**Task to carry out**
In the listing below, the answer starts at the line that has "5,10-Methenyltetrahydrofolate <=> 5-Formiminotetrahydrofolate." and stops after the line that has "Tetrahydrofolate <=> 5,10-Methenyltetrahydrofolate."; please repeat that part exactly and nothing more.

**Given records**
——————————

3',5'-Cyclic GMP <=> GMP. 3',5'-Cyclic GMP + H2O <=> GMP (R01234, EC 3.1.4.17, 3.1.4.35). Catalysed by dual 3',5'-cyclic-AMP and -GMP phosphodiesterase 11: LOTGIDRAFT_156431, LOTGIDRAFT_236563; calcium/calmodulin-dependent 3',5'-cyclic nucleotide phosphodiesterase: LOTGIDRAFT_138753; retinal rod rhodopsin-sensitive cGMP 3',5'-cyclic phosphodiesterase subunit delta: LOTGIDRAFT_228769; high affinity cGMP-specific 3',5'-cyclic phosphodiesterase 9: LOTGIDRAFT_132989, LOTGIDRAFT_157364, LOTGIDRAFT_183841; cGMP-specific 3',5'-cyclic phosphodiesterase, invertebrate: LOTGIDRAFT_222072, LOTGIDRAFT_71258; cGMP-dependent 3',5'-cyclic phosphodiesterase: LOTGIDRAFT_191781; cAMP and cAMP-inhibited cGMP 3',5'-cyclic phosphodiesterase 10: LOTGIDRAFT_106271, LOTGIDRAFT_228056, LOTGIDRAFT_228057; cGMP-inhibited 3',5'-cyclic phosphodiesterase A: LOTGIDRAFT_133480.
Guanine <=> GMP. GMP + Diphosphate <=> Guanine + 5-Phospho-alpha-D-ribose 1-diphosphate (R01229, EC 2.4.2.8). Catalysed by hypoxanthine phosphoribosyltransferase: LOTGIDRAFT_225737.
Xanthine <=> Xanthosine 5'-phosphate. Xanthosine 5'-phosphate + Diphosphate <=> Xanthine + 5-Phospho-alpha-D-ribose 1-diphosphate (R02142, EC 2.4.2.8). Catalysed by hypoxanthine phosphoribosyltransferase: LOTGIDRAFT_225737.
Xanthosine 5'-phosphate <=> Xanthosine. Xanthosine 5'-phosphate + H2O <=> Xanthosine + Orthophosphate (R02719, EC 3.1.3.5). Catalysed by 5'-nucleotidase: LOTGIDRAFT_162045, LOTGIDRAFT_169666, LOTGIDRAFT_190218, LOTGIDRAFT_197614, LOTGIDRAFT_209952; 5'-nucleotidase: LOTGIDRAFT_82528.
Xanthosine <=> Xanthine. Xanthosine + Orthophosphate <=> Xanthine + alpha-D-Ribose 1-phosphate (R02297, EC 2.4.2.1). Catalysed by purine-nucleoside phosphorylase: LOTGIDRAFT_161701, LOTGIDRAFT_223434.
1,7-Dimethylxanthine <=> 1,7-Dimethyluric acid. 1,7-Dimethylxanthine + Oxygen + H2O <=> 1,7-Dimethyluric acid + Hydrogen peroxide (R07977, EC 1.17.3.2). Catalysed by xanthine dehydrogenase/oxidase: LOTGIDRAFT_131803, LOTGIDRAFT_142910, LOTGIDRAFT_160669, LOTGIDRAFT_221063, LOTGIDRAFT_226623, LOTGIDRAFT_231915.
Deoxyguanosine <=> dGMP. dGMP + H2O <=> Deoxyguanosine + Orthophosphate (R01968, EC 3.1.3.5, 3.1.3.89). Catalysed by 5'-nucleotidase: LOTGIDRAFT_162045, LOTGIDRAFT_169666, LOTGIDRAFT_190218, LOTGIDRAFT_197614, LOTGIDRAFT_209952; 5'-deoxynucleotidase: LOTGIDRAFT_167561; 5'-nucleotidase: LOTGIDRAFT_82528.
Deoxyguanosine <=> Guanine. Deoxyguanosine + Orthophosphate <=> Guanine + 2-Deoxy-D-ribose 1-phosphate (R01969, EC 2.4.2.1). Catalysed by purine-nucleoside phosphorylase: LOTGIDRAFT_161701, LOTGIDRAFT_223434.
Dihydrofolate <=> Folate. Dihydrofolate + NAD+ <=> Folate + NADH + H+ (R02235, EC 1.5.1.3). Catalysed by dihydrofolate reductase: LOTGIDRAFT_155225, LOTGIDRAFT_162345.
Folate <=> Tetrahydrofolate. Tetrahydrofolate + 2 NAD+ <=> Folate + 2 NADH + 2 H+ (R00937, EC 1.5.1.3). Catalysed by dihydrofolate reductase: LOTGIDRAFT_155225, LOTGIDRAFT_162345.
Tetrahydrofolate <=> 10-Formyltetrahydrofolate. 10-Formyltetrahydrofolate + NADP+ + H2O <=> Tetrahydrofolate + CO2 + NADPH + H+ (R00941, EC 1.5.1.6). Catalysed by formyltetrahydrofolate dehydrogenase: LOTGIDRAFT_237306.
5,10-Methylenetetrahydrofolate <=> 5-Methyltetrahydrofolate. 5-Methyltetrahydrofolate + NADP+ <=> 5,10-Methylenetetrahydrofolate + NADPH + H+ (R01224, EC 1.5.1.53). Catalysed by methylenetetrahydrofolate reductase (NADPH): LOTGIDRAFT_214878.
Tetrahydrofolate <=> Folinic acid. Folinic acid + L-Glutamate <=> Tetrahydrofolate + N-Formyl-L-glutamate (R03189, EC 2.1.2.5). Catalysed by glutamate formiminotransferase / formiminotetrahydrofolate cyclodeaminase: LOTGIDRAFT_139083.
Folinic acid <=> 5,10-Methenyltetrahydrofolate. ATP + Folinic acid + H+ <=> ADP + Orthophosphate + 5,10-Methenyltetrahydrofolate (R02301, EC 6.3.3.2). Catalysed by 5-formyltetrahydrofolate cyclo-ligase: LOTGIDRAFT_194714.
5,10-Methenyltetrahydrofolate <=> 5-Formiminotetrahydrofolate. 5-Formiminotetrahydrofolate + H+ <=> 5,10-Methenyltetrahydrofolate + Ammonia (R02302, EC 4.3.1.4). Catalysed by glutamate formiminotransferase / formiminotetrahydrofolate cyclodeaminase: LOTGIDRAFT_139083.
Tetrahydrofolate <=> 10-Formyltetrahydrofolate. L-Methionyl-tRNA + 10-Formyltetrahydrofolate <=> Tetrahydrofolate + N-Formylmethionyl-tRNA (R03940, EC 2.1.2.9). Catalysed by methionyl-tRNA formyltransferase: LOTGIDRAFT_164740.
Tetrahydrofolate <=> 5,10-Methenyltetrahydrofolate. 5'-Phosphoribosylglycinamide + 5,10-Methenyltetrahydrofolate + H2O <=> 5'-Phosphoribosyl-N-formylglycinamide + Tetrahydrofolate (R04326, EC 2.1.2.2). Catalysed by phosphoribosylamine--glycine ligase / phosphoribosylglycinamide formyltransferase / phosphoribosylformylglycinamidine cyclo-ligase: LOTGIDRAFT_207583.
Folate <=> Tetrahydrofolate. Tetrahydrofolate + 2 NADP+ <=> Folate + 2 NADPH + 2 H+ (R00940, EC 1.5.1.3). Catalysed by dihydrofolate reductase: LOTGIDRAFT_155225, LOTGIDRAFT_162345.
Dihydrofolate <=> Folate. Dihydrofolate + NADP+ <=> Folate + NADPH + H+ (R02236, EC 1.5.1.3). Catalysed by dihydrofolate reductase: LOTGIDRAFT_155225, LOTGIDRAFT_162345.
Methanethiol <=> Hydrogen sulfide. Methanethiol + Oxygen + H2O <=> Hydrogen sulfide + Formaldehyde + Hydrogen peroxide (R01851, EC 1.8.3.4). Catalysed by methanethiol oxidase: LOTGIDRAFT_203681.
- 9E-Octadecenoic Acid + Chsterol c => Cholesterol-Ester-9-Octa + CoA in the endoplasmic reticulum. Acyl Coenzyme A:Cholesterol O-Acyltransferase, encoded by 5572188.
- Cholesterol-Ester-9-Octa + H2O => Chsterol c + Elaidic acid + H+ in the endoplasmic reticulum. Steryl-Ester Acylhydrolase, encoded by 110681120 and 110680480 and 110681125 and 110681126 and 5577511 and 5577512 and 5577514 and 110681124 and 5577515 and 110681121 and 110679833 and 5577513 and 110681119 and 5577516.
- Nonadecanoyl Coenzyme A + Chsterol c => Cholest-5-En-3Beta-Yl Nonadecanoate + CoA in the endoplasmic reticulum. Acyl Coenzyme A:Cholesterol O-Acyltransferase, encoded by 5572188.
- Cholest-5-En-3Beta-Yl Nonadecanoate + H2O => Nonadecanoic Acid + Chsterol c + H+ in the endoplasmic reticulum. Steryl-Ester Acylhydrolase, encoded by 110681120 and 110680480 and 110681125 and 110681126 and 5577511 and 5577512 and 5577514 and 110681124 and 5577515 and 110681121 and 110679833 and 5577513 and 110681119 and 5577516.
- Arachidyl coenzyme A + Chsterol c => Cholest-5-En-3Beta-Yl Eicosanoate + CoA in the endoplasmic reticulum. Acyl Coenzyme A:Cholesterol O-Acyltransferase, encoded by 5572188.
- Cholest-5-En-3Beta-Yl Eicosanoate + H2O => Arachidic acid + Chsterol c + H+ in the endoplasmic reticulum. Steryl-Ester Acylhydrolase, encoded by 110681120 and 110680480 and 110681125 and 110681126 and 5577511 and 5577512 and 5577514 and 110681124 and 5577515 and 110681121 and 110679833 and 5577513 and 110681119 and 5577516.
- 11-cis-eicosenoyl-CoA + Chsterol c => Cholest-5-En-3Beta-Yl (11Z-Eicosenoate) + CoA in the endoplasmic reticulum. Acyl Coenzyme A:Cholesterol O-Acyltransferase, encoded by 5572188.
- Cholest-5-En-3Beta-Yl (11Z-Eicosenoate) + H2O => 11-cis-eicosenoate + Chsterol c + H+ in the endoplasmic reticulum. Steryl-Ester Acylhydrolase, encoded by 110681120 and 110680480 and 110681125 and 110681126 and 5577511 and 5577512 and 5577514 and 110681124 and 5577515 and 110681121 and 110679833 and 5577513 and 110681119 and 5577516.
- 9Z-Eicosenoyl Coenzyme A + Chsterol c => Cholesterol-Ester-9-Eicose + CoA in the endoplasmic reticulum. Acyl Coenzyme A:Cholesterol O-Acyltransferase, encoded by 5572188.
- Cholesterol-Ester-9-Eicose + H2O => 9Z-Eicosenoic Acid + Chsterol c + H+ in the endoplasmic reticulum. Steryl-Ester Acylhydrolase, encoded by 110681120 and 110680480 and 110681125 and 110681126 and 5577511 and 5577512 and 5577514 and 110681124 and 5577515 and 110681121 and 110679833 and 5577513 and 110681119 and 5577516.
- 5Z,8Z,11Z-Eicosatrienoyl Coenzyme A + Chsterol c => Cholesterol-Ester-5,8,11-Eico + CoA in the endoplasmic reticulum. Acyl Coenzyme A:Cholesterol O-Acyltransferase, encoded by 5572188.
- Cholesterol-Ester-5,8,11-Eico + H2O => 5Z,8Z,11Z-Eicosatrienoic Acid + Chsterol c in the endoplasmic reticulum. Steryl-Ester Acylhydrolase, encoded by 110681120 and 110680480 and 110681125 and 110681126 and 5577511 and 5577512 and 5577514 and 110681124 and 5577515 and 110681121 and 110679833 and 5577513 and 110681119 and 5577516.
- Heneicosanoyl Coenzyme A + Chsterol c => Cholesterol-Ester-Heneico + CoA in the endoplasmic reticulum. Acyl Coenzyme A:Cholesterol O-Acyltransferase, encoded by 5572188.
- Cholesterol-Ester-Heneico + H2O => Heneicosanoic Acid + Chsterol c + H+ in the endoplasmic reticulum. Steryl-Ester Acylhydrolase, encoded by 110681120 and 110680480 and 110681125 and 110681126 and 5577511 and 5577512 and 5577514 and 110681124 and 5577515 and 110681121 and 110679833 and 5577513 and 110681119 and 5577516.
- Chsterol c + Docosanoyl Coenzyme A => Cholest-5-En-3Beta-Yl Docosanoate + CoA in the endoplasmic reticulum. Acyl Coenzyme A:Cholesterol O-Acyltransferase, encoded by 5572188.
- Cholest-5-En-3Beta-Yl Docosanoate + H2O => Chsterol c + Behenate, Docosanoate + H+ in the endoplasmic reticulum. Steryl-Ester Acylhydrolase, encoded by 110681120 and 110680480 and 110681125 and 110681126 and 5577511 and 5577512 and 5577514 and 110681124 and 5577515 and 110681121 and 110679833 and 5577513 and 110681119 and 5577516.
- Cis-13-docosenoyl-CoA + Chsterol c => Cholest-5-En-3B-Yl (13Z-Docosenoate) + CoA in the endoplasmic reticulum. Acyl Coenzyme A:Cholesterol O-Acyltransferase, encoded by 5572188.
- Cholest-5-En-3B-Yl (13Z-Docosenoate) + H2O => Chsterol c + 13Z)-13-docosenoic acid + H+ in the endoplasmic reticulum. Steryl-Ester Acylhydrolase, encoded by 110681120 and 110680480 and 110681125 and 110681126 and 5577511 and 5577512 and 5577514 and 110681124 and 5577515 and 110681121 and 110679833 and 5577513 and 110681119 and 5577516.
- 11Z-Docosenoyl Coenzyme A + Chsterol c => Cholesterol-Ester-11-Docose + CoA in the endoplasmic reticulum. Acyl Coenzyme A:Cholesterol O-Acyltransferase, encoded by 5572188.
- Cholesterol-Ester-11-Docose + H2O => 11Z-Docosenoic Acid + Chsterol c + H+ in the endoplasmic reticulum. Steryl-Ester Acylhydrolase, encoded by 110681120 and 110680480 and 110681125 and 110681126 and 5577511 and 5577512 and 5577514 and 110681124 and 5577515 and 110681121 and 110679833 and 5577513 and 110681119 and 5577516.
- Chsterol c + Hexacosanoyl CoA n C260CoA => Cholesterol-Ester-Hexacosa + CoA in the endoplasmic reticulum. Acyl Coenzyme A:Cholesterol O-Acyltransferase, encoded by 5572188.
- Cholesterol-Ester-Hexacosa + H2O => Chsterol c + H+ + Hexacosanoate n C260 in the endoplasmic reticulum. Steryl-Ester Acylhydrolase, encoded by 110681120 and 110680480 and 110681125 and 110681126 and 5577511 and 5577512 and 5577514 and 110681124 and 5577515 and 110681121 and 110679833 and 5577513 and 110681119 and 5577516.
- 17Z-Hexacosenoyl Coenzyme A + Chsterol c => Cholesterol-Ester-Hexecose + CoA in the endoplasmic reticulum. Acyl Coenzyme A:Cholesterol O-Acyltransferase, encoded by 5572188.
- Cholesterol-Ester-Hexecose + H2O => 17Z-Hexacosenoic Acid + Chsterol c + H+ in the endoplasmic reticulum. Steryl-Ester Acylhydrolase, encoded by 110681120 and 110680480 and 110681125 and 110681126 and 5577511 and 5577512 and 5577514 and 110681124 and 5577515 and 110681121 and 110679833 and 5577513 and 110681119 and 5577516.
- Chsterol c + Eicosatetranoyl coenzyme A => Cholesterol-Ester-8,11,14,17-Eico + CoA in the endoplasmic reticulum. Acyl Coenzyme A:Cholesterol O-Acyltransferase, encoded by 5572188.
- Cholesterol-Ester-8,11,14,17-Eico + H2O => Chsterol c + Eicosatetranoic acid + H+ in the endoplasmic reticulum. Steryl-Ester Acylhydrolase, encoded by 110681120 and 110680480 and 110681125 and 110681126 and 5577511 and 5577512 and 5577514 and 110681124 and 5577515 and 110681121 and 110679833 and 5577513 and 110681119 and 5577516.
- Cervonyl coenzyme A + Chsterol c => Cholest-5-En-3Beta-Yl (4Z,7Z,10Z,13Z,16Z,19Z-Docosahexaenoate) + CoA in the endoplasmic reticulum. Acyl Coenzyme A:Cholesterol O-Acyltransferase, encoded by 5572188.
- Cholest-5-En-3Beta-Yl (4Z,7Z,10Z,13Z,16Z,19Z-Docosahexaenoate) + H2O => Chsterol c + Cervonic acid, C22:6 n-3 + H+ in the endoplasmic reticulum. Steryl-Ester Acylhydrolase, encoded by 110681120 and 110680480 and 110681125 and 110681126 and 5577511 and 5577512 and 5577514 and 110681124 and 5577515 and 110681121 and 110679833 and 5577513 and 110681119 and 5577516.
- 11Z,14Z,17Z-Eicosatrienoyl Coenzyme A + Chsterol c => Cholesterol-Ester-11,14,17-Eico + CoA in the endoplasmic reticulum. Acyl Coenzyme A:Cholesterol O-Acyltransferase, encoded by 5572188.
- Cholesterol-Ester-11,14,17-Eico + H2O => 11Z,14Z,17Z-Eicosatrienoic Acid + Chsterol c + H+ in the endoplasmic reticulum. Steryl-Ester Acylhydrolase, encoded by 110681120 and 110680480 and 110681125 and 110681126 and 5577511 and 5577512 and 5577514 and 110681124 and 5577515 and 110681121 and 110679833 and 5577513 and 110681119 and 5577516.
- Adrenyl coenzyme A + Chsterol c => Cholest-5-En-3Beta-Yl (7Z,10Z,13Z,16Z-Docosatetraenoate) + CoA in the endoplasmic reticulum. Acyl Coenzyme A:Cholesterol O-Acyltransferase, encoded by 5572188.
- Cholest-5-En-3Beta-Yl (7Z,10Z,13Z,16Z-Docosatetraenoate) + H2O => Adrenic acid + Chsterol c + H+ in the endoplasmic reticulum. Steryl-Ester Acylhydrolase, encoded by 110681120 and 110680480 and 110681125 and 110681126 and 5577511 and 5577512 and 5577514 and 110681124 and 5577515 and 110681121 and 110679833 and 5577513 and 110681119 and 5577516.
- Chsterol c + Tetracosatetraenoyl coenzyme A => Cholesterol-Ester-9,12,15,18-Tetraco + CoA in the endoplasmic reticulum. Acyl Coenzyme A:Cholesterol O-Acyltransferase, encoded by 5572188.
- Cholesterol-Ester-9,12,15,18-Tetraco + H2O => Chsterol c + H+ + Tetracosatetraenoic acid n-6 in the endoplasmic reticulum. Steryl-Ester Acylhydrolase, encoded by 110681120 and 110680480 and 110681125 and 110681126 and 5577511 and 5577512 and 5577514 and 110681124 and 5577515 and 110681121 and 110679833 and 5577513 and 110681119 and 5577516.
- Chsterol c + Tetracosapentaenoyl coenzyme A, n-6 => Cholesterol-Ester-6,9,12,15,18-Tetraco + CoA in the endoplasmic reticulum. Acyl Coenzyme A:Cholesterol O-Acyltransferase, encoded by 5572188.
- Cholesterol-Ester-6,9,12,15,18-Tetraco + H2O => Chsterol c + H+ + Tetracosapentaenoic acid, n-6 in the endoplasmic reticulum. Steryl-Ester Acylhydrolase, encoded by 110681120 and 110680480 and 110681125 and 110681126 and 5577511 and 5577512 and 5577514 and 110681124 and 5577515 and 110681121 and 110679833 and 5577513 and 110681119 and 5577516.
- Chsterol c + Docosa-4,7,10,13,16-pentaenoyl coenzyme A => Cholesterol-Ester-4,7,10,13,16-Docosa + CoA in the endoplasmic reticulum. Acyl Coenzyme A:Cholesterol O-Acyltransferase, encoded by 5572188.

——————————

**Your solution**
5,10-Methenyltetrahydrofolate <=> 5-Formiminotetrahydrofolate. 5-Formiminotetrahydrofolate + H+ <=> 5,10-Methenyltetrahydrofolate + Ammonia (R02302, EC 4.3.1.4). Catalysed by glutamate formiminotransferase / formiminotetrahydrofolate cyclodeaminase: LOTGIDRAFT_139083.
Tetrahydrofolate <=> 10-Formyltetrahydrofolate. L-Methionyl-tRNA + 10-Formyltetrahydrofolate <=> Tetrahydrofolate + N-Formylmethionyl-tRNA (R03940, EC 2.1.2.9). Catalysed by methionyl-tRNA formyltransferase: LOTGIDRAFT_164740.
Tetrahydrofolate <=> 5,10-Methenyltetrahydrofolate. 5'-Phosphoribosylglycinamide + 5,10-Methenyltetrahydrofolate + H2O <=> 5'-Phosphoribosyl-N-formylglycinamide + Tetrahydrofolate (R04326, EC 2.1.2.2). Catalysed by phosphoribosylamine--glycine ligase / phosphoribosylglycinamide formyltransferase / phosphoribosylformylglycinamidine cyclo-ligase: LOTGIDRAFT_207583.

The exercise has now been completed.